**EXERCISE GOAL**
Look through the records below for the line with "8. 2-deoxy-D-gluconate 3-dehydrogenase" and the line with "13. glucuronate isomerase", then return those lines and all lines between, exactly.
──────── SUPPLIED MATERIAL ────────
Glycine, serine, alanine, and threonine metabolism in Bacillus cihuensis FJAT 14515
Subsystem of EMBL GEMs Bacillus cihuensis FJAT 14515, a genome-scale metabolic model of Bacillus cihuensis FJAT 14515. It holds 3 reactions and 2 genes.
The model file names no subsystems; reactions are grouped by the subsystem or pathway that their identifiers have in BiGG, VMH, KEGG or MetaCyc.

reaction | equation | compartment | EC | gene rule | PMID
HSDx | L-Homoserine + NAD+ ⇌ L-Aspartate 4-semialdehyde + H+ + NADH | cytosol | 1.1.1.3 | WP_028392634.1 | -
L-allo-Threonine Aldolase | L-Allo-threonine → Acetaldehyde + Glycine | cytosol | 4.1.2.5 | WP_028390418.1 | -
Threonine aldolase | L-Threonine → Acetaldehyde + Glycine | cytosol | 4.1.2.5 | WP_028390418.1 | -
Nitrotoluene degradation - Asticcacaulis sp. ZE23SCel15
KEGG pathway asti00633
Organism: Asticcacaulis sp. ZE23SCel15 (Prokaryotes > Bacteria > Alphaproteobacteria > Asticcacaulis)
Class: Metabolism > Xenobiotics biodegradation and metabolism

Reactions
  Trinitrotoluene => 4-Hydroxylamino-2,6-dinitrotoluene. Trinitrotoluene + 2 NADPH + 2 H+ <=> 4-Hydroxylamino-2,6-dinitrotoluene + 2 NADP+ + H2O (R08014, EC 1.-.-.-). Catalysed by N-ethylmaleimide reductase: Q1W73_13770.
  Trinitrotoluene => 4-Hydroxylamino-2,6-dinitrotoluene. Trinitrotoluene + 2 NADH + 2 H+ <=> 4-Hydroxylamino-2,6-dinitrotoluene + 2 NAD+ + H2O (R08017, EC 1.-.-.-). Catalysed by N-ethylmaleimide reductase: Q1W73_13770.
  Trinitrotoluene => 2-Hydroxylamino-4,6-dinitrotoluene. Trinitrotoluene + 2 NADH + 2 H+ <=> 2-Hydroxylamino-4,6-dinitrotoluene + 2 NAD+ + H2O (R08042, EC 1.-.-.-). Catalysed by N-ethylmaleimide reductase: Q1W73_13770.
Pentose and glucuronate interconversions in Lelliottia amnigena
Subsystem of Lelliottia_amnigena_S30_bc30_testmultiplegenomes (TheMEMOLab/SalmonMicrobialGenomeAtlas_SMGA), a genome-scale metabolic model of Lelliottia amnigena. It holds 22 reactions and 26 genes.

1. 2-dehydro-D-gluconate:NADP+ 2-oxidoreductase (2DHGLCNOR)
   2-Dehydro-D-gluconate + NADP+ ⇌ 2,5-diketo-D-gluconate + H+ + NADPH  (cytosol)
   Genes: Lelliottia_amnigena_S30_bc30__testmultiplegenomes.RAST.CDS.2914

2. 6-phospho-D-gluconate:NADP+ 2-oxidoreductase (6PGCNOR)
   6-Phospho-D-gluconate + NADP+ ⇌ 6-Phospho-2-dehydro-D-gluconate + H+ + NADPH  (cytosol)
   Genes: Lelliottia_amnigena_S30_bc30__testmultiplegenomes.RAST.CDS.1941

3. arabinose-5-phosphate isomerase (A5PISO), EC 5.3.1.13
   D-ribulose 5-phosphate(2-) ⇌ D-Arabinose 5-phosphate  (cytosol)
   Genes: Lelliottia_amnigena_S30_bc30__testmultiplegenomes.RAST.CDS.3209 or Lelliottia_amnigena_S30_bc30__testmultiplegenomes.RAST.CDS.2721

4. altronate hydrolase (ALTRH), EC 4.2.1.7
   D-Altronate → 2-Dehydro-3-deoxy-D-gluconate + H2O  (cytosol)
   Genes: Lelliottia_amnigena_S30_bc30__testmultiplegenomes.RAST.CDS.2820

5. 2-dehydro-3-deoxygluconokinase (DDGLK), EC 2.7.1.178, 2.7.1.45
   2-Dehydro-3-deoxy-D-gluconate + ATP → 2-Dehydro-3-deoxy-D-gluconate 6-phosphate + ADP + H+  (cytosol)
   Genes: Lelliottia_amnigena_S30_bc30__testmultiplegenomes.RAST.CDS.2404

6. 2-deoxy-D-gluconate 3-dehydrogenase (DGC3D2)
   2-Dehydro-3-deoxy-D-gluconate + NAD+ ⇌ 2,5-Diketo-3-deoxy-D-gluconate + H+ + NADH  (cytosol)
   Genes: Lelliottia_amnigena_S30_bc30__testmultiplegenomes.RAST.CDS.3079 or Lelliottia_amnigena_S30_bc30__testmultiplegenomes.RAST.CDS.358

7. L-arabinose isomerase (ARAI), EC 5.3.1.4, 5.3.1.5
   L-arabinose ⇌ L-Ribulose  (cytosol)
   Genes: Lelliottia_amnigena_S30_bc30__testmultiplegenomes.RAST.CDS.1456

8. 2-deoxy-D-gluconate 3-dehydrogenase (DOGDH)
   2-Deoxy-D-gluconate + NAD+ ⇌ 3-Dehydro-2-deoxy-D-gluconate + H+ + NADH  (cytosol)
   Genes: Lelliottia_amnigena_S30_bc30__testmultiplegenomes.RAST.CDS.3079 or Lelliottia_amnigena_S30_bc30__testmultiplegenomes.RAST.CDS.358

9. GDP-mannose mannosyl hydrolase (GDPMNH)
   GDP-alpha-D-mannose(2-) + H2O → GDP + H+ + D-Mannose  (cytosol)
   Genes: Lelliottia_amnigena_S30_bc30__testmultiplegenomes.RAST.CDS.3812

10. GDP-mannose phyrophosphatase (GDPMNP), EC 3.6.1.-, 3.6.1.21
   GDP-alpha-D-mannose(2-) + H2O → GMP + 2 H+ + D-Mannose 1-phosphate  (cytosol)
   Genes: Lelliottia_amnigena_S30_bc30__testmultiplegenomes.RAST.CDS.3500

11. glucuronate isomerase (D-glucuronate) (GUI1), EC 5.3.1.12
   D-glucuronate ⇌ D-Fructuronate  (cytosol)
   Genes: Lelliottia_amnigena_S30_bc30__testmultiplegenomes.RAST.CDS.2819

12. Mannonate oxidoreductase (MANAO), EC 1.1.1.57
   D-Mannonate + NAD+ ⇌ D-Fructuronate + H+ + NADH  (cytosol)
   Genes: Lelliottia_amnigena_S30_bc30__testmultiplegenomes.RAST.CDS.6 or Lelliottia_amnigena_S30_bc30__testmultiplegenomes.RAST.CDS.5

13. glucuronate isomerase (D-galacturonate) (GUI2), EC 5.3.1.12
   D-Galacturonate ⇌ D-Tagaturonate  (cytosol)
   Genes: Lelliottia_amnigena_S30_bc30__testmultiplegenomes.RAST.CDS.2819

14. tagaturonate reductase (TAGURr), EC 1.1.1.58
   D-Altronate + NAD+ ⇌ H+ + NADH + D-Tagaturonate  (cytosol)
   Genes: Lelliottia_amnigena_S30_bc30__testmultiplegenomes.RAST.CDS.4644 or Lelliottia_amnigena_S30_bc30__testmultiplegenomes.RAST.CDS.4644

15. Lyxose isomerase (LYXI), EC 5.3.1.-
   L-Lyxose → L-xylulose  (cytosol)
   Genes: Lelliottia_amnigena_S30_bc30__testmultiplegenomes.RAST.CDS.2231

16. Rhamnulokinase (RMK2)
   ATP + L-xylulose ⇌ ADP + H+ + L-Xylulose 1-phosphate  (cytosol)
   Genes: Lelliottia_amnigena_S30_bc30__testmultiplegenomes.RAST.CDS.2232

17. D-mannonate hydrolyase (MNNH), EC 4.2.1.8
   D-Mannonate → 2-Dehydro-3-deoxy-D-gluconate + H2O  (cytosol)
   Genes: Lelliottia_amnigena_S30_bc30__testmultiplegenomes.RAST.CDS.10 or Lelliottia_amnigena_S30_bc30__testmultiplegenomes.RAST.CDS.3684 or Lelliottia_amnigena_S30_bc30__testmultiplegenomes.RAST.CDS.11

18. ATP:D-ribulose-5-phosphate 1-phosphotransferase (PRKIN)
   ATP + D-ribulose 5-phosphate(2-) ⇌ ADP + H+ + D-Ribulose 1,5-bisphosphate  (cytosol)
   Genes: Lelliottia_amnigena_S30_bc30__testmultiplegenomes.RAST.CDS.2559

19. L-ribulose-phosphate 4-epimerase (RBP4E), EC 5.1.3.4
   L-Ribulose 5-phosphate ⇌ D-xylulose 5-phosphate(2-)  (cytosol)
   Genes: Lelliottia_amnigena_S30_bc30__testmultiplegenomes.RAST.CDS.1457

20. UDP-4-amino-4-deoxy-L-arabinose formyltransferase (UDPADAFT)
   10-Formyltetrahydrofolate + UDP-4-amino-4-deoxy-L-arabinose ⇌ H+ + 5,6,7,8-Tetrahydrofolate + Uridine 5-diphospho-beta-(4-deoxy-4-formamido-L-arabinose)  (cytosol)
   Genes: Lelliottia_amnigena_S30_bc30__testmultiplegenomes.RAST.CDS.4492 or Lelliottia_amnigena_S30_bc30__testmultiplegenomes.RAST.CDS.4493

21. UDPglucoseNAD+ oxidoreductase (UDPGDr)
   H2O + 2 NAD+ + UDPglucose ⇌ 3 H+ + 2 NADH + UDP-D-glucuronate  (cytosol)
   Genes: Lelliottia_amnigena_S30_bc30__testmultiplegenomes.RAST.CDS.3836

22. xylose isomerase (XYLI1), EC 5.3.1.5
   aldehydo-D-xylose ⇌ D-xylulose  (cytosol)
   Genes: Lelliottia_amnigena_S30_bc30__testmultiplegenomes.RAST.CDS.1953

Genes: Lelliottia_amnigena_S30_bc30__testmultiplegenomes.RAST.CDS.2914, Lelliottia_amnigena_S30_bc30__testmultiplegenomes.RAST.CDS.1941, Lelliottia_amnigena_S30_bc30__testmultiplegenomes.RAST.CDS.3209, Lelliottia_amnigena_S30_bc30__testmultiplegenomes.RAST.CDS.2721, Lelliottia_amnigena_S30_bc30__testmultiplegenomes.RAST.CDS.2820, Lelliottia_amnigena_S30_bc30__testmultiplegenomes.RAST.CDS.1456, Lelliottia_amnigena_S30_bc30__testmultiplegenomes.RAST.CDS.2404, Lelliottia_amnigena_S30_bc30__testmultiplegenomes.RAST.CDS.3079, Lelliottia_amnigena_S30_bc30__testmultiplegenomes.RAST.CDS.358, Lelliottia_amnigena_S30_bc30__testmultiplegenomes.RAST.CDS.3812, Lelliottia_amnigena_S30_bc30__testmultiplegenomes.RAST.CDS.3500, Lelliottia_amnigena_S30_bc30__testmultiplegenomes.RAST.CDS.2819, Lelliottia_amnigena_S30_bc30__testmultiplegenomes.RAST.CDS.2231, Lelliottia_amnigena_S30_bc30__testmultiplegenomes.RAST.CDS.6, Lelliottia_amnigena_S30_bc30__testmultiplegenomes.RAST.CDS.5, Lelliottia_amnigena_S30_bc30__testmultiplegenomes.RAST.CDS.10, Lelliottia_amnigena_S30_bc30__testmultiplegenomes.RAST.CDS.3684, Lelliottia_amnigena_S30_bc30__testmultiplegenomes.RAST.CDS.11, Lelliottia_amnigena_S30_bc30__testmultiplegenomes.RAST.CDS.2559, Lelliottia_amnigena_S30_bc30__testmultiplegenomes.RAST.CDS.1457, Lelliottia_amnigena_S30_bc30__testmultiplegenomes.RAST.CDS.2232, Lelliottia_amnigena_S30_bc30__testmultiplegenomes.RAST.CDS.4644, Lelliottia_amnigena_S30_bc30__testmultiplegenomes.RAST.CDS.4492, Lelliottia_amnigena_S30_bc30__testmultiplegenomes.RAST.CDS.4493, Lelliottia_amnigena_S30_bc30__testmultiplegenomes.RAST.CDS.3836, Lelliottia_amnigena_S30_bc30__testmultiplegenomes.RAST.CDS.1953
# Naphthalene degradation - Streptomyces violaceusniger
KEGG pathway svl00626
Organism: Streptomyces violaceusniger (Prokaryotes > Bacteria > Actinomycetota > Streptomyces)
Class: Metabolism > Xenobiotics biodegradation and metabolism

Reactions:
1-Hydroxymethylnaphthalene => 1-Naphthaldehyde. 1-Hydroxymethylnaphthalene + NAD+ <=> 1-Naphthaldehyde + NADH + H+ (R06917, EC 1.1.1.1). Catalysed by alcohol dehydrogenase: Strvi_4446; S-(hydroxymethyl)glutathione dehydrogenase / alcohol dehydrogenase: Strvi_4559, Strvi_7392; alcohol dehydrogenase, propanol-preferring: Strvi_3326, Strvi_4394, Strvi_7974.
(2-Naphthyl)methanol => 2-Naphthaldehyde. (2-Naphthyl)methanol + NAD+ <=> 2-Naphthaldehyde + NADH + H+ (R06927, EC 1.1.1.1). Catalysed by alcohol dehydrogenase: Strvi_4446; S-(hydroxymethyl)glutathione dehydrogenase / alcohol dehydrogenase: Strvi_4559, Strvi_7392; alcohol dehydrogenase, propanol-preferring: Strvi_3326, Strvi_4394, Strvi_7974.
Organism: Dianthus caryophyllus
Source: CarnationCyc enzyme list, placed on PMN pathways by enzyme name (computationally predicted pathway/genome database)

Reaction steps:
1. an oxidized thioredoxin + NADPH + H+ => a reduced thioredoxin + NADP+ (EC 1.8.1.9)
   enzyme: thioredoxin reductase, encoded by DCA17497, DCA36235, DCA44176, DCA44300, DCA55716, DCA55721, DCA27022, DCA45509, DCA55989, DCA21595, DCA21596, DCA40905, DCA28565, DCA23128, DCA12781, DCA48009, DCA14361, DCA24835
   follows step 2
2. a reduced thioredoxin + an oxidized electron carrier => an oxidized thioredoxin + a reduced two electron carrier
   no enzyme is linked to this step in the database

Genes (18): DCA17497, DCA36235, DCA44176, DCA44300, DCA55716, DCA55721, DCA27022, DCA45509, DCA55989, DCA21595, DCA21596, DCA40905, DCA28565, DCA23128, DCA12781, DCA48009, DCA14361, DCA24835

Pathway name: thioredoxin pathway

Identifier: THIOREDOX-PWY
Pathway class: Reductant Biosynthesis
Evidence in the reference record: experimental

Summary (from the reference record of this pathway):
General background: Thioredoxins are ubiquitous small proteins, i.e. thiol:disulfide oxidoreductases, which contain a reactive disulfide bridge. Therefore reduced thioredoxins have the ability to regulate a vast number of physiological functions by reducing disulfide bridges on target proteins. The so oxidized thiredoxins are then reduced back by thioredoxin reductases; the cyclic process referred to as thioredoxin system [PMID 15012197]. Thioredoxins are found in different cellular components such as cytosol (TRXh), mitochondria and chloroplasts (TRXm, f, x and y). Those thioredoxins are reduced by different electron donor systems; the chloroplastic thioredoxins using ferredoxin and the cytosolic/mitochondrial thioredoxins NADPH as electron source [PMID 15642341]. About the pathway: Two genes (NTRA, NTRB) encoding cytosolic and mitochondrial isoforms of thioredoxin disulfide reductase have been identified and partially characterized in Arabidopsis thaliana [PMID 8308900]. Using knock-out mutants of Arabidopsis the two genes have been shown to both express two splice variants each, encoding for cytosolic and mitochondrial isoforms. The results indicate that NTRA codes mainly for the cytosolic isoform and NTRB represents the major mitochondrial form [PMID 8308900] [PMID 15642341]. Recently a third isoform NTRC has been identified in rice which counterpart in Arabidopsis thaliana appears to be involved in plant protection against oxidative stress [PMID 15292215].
────────
**RESULT OF THIS EXERCISE**
8. 2-deoxy-D-gluconate 3-dehydrogenase (DOGDH)
   2-Deoxy-D-gluconate + NAD+ ⇌ 3-Dehydro-2-deoxy-D-gluconate + H+ + NADH  (cytosol)
   Genes: Lelliottia_amnigena_S30_bc30__testmultiplegenomes.RAST.CDS.3079 or Lelliottia_amnigena_S30_bc30__testmultiplegenomes.RAST.CDS.358

9. GDP-mannose mannosyl hydrolase (GDPMNH)
   GDP-alpha-D-mannose(2-) + H2O → GDP + H+ + D-Mannose  (cytosol)
   Genes: Lelliottia_amnigena_S30_bc30__testmultiplegenomes.RAST.CDS.3812

10. GDP-mannose phyrophosphatase (GDPMNP), EC 3.6.1.-, 3.6.1.21
   GDP-alpha-D-mannose(2-) + H2O → GMP + 2 H+ + D-Mannose 1-phosphate  (cytosol)
   Genes: Lelliottia_amnigena_S30_bc30__testmultiplegenomes.RAST.CDS.3500

11. glucuronate isomerase (D-glucuronate) (GUI1), EC 5.3.1.12
   D-glucuronate ⇌ D-Fructuronate  (cytosol)
   Genes: Lelliottia_amnigena_S30_bc30__testmultiplegenomes.RAST.CDS.2819

12. Mannonate oxidoreductase (MANAO), EC 1.1.1.57
   D-Mannonate + NAD+ ⇌ D-Fructuronate + H+ + NADH  (cytosol)
   Genes: Lelliottia_amnigena_S30_bc30__testmultiplegenomes.RAST.CDS.6 or Lelliottia_amnigena_S30_bc30__testmultiplegenomes.RAST.CDS.5

13. glucuronate isomerase (D-galacturonate) (GUI2), EC 5.3.1.12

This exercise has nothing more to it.